Incumbent SaaS vendors are not spectators. By embedding agentic capabilities into existing workflows and contracts, they can blunt net-new AI entrants—especially where switching costs are high. New entrants need clear ROI evidence and differentiated data access to win.

What This Changes for Operators and Buyers

Expect more credible vendors from Europe and Israel across legal, healthcare, manufacturing, and marketing. Procurement strategies should anticipate multi-vendor AI portfolios and prioritize contractual protections for model changes (audit logs, version pinning, and fallbacks) as apps increasingly rely on external models.

Budgeting will shift toward application ROI, not raw model access. Track metrics such as time-to-value (weeks to go-live), agent task success rates, and unit economics at inference (cost per completed task, not per token). In regulated environments, data residency and evaluation transparency will be table stakes; shortlist vendors who can prove lineage and guardrails.

On the build side, teams should assume commoditization at the model API layer and invest in proprietary data pipelines, customer feedback loops, and domain-specific evaluation harnesses. Where latency, privacy, or cost dominate, smaller or on-prem models may beat frontier APIs on total cost of ownership and governance.

Recommendations

  • For CIOs/CTOs: Run competitive pilots with at least one EU/Israeli AI app vendor per critical workflow. Require model versioning SLAs, offline fallbacks, and monitoring of agent actions and errors.
  • For Product Leaders: Build or buy data flywheels now. Prioritize exclusive data partnerships, synthetic data validation, and user-in-the-loop systems to reinforce quality and defensibility.
  • For FinOps: Model inference spending at the task level (cost per accurate outcome).
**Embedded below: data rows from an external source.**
Lyases: carbon-nitrogen lyases (EC 4.3) in the metabolic network rhea_YEAST of Saccharomyces cerevisiae (strain ATCC 204508 / S288c) (Baker's yeast)

- D-serine ammonia-lyase: pyruvate + NH4(+) <=> D-serine [generic compartment 1]. Genes: DSD1. EC 4.3.1.18
- threonine ammonia-lyase: L-threonine <=> 2-oxobutanoate + NH4(+) [generic compartment 1]. Genes: CHA1 or ILV1. EC 4.3.1.19, 4.3.1.17
- ureidoglycolate lyase: urea + glyoxylate <=> (S)-ureidoglycolate [generic compartment 1]. Genes: DAL3. EC 4.3.2.3
- argininosuccinate lyase: H(+) + fumarate + L-arginine <=> Argininosuccinic acid [generic compartment 1]. Genes: ARG4. EC 4.3.2.1
- pyruvate + NH4(+) <=> L-serine [generic compartment 1]. Genes: CHA1 or YI167_YEAST or YI168_YEAST. EC 4.3.1.17, 4.3.1.19
- imidazole glycerol-phosphate synthase: 5-amino-1-(5-phospho-beta-D-ribosyl)imidazole-4-carboxamide + D-erythro-1-(imidazol-4-yl)glycerol 3-phosphate + H(+) + L-glutamate <=> 5-[(5-phospho-1-deoxy-D-ribulos-1-ylimino)methylamino]-1-(5-phospho-beta-D-ribosyl)imidazole-4-carboxamide + L-glutamine [generic compartment 1]. Genes: HIS7. EC 4.3.2.10
- adenylosuccinate lyase: 5-amino-1-(5-phospho-beta-D-ribosyl)imidazole-4-carboxamide + fumarate <=> (2S)-2-[5-amino-1-(5-phospho-beta-D-ribosyl)imidazole-4-carboxamido]succinate [generic compartment 1]. Genes: ADE13. EC 4.3.2.2
- adenylosuccinate lyase: N6-(1,2-Dicarboxyethyl)-AMP <=> AMP + 4 H(+) + fumarate [generic compartment 1]. Genes: ADE13. EC 4.3.2.2
- threo-3-hydroxy-L-aspartate ammonia-lyase: (3S)-3-hydroxy-L-aspartate <=> oxaloacetate + NH4(+) [generic compartment 1]. Genes: SRY1. EC 4.3.1.16
- pyridoxal 5'-phosphate synthase (glutamine hydrolyzing): aldehydo-D-ribose 5-phosphate + D-glyceraldehyde 3-phosphate + L-glutamine <=> pyridoxal 5'-phosphate + H(+) + L-glutamate + phosphate + 3 H2O [generic compartment 1]. Genes: SNO1 or SNO2 or SNO3 or SNZ1 or SNZ2 or SNZ3. EC 4.3.3.6
- glutathione-specific gamma-glutamylcyclotransferase: L-cysteinylglycine + 5-oxo-L-proline <=> glutathione [generic compartment 1]. Genes: GCG1. EC 4.3.2.7
AGORA2 Bacteroides xylanisolvens ERR2221366: Glyoxylate and dicarboxylate metabolism
Organism: Bacteroides xylanisolvens ERR2221366
4 reactions and 4 genes.

reaction | equation | compartment | EC | gene rule | PMID
GLYCLTDx: Glycolate dehydrogenase (NAD) | glyoxylate + H+ + NADH -> glycolate + NAD+ | cytosol | 1.1.1.26 | ERR2221366.contigs.RAST.CDS.1684 and ERR2221366.contigs.RAST.CDS.1684 | -
GLYCLTDy: Glycolate Dehydrogenase (NADP) | glyoxylate + H+ + NADPH -> glycolate + NADP+ | cytosol | 1.1.1.79 | ERR2221366.contigs.RAST.CDS.1684 and ERR2221366.contigs.RAST.CDS.1684 | -
LCARS: lacaldehyde reductase (S-propane-1,2-diol forming) | H+ + (S)-lactaldehyde + NADH <-> (S)-propane-1,2-diol + NAD+ | cytosol | 1.1.1.77 | ERR2221366.contigs.RAST.CDS.417 | -
PGLYCP: Phosphoglycolate Phosphatase | 2-phosphonatoglycolate(3-) + H2O -> glycolate + phosphate | cytosol | 3.1.3.18 | ERR2221366.contigs.RAST.CDS.4880 or ERR2221366.contigs.RAST.CDS.572 | -

Genes: ERR2221366.contigs.RAST.CDS.1684, ERR2221366.contigs.RAST.CDS.417, ERR2221366.contigs.RAST.CDS.4880, ERR2221366.contigs.RAST.CDS.572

Stress-test costs under agentic workflows, where tool-use can spike tokens and latency.
  • For Security/Compliance: Pre-negotiate data residency, retention windows, and model transparency disclosures to align with EU requirements and sector regulations.
  • For Investors/Corp Dev: Re-rate application startups that pair rapid adoption with proprietary data access. Be cautious on pure “thin wrapper” plays without workflow depth or data advantages.

Bottom line: U.S. labs still anchor foundation models, but the battleground for enterprise value in 2025 is the application and data layers—where Europe and Israel are now credible contenders. Move budgets and diligence accordingly.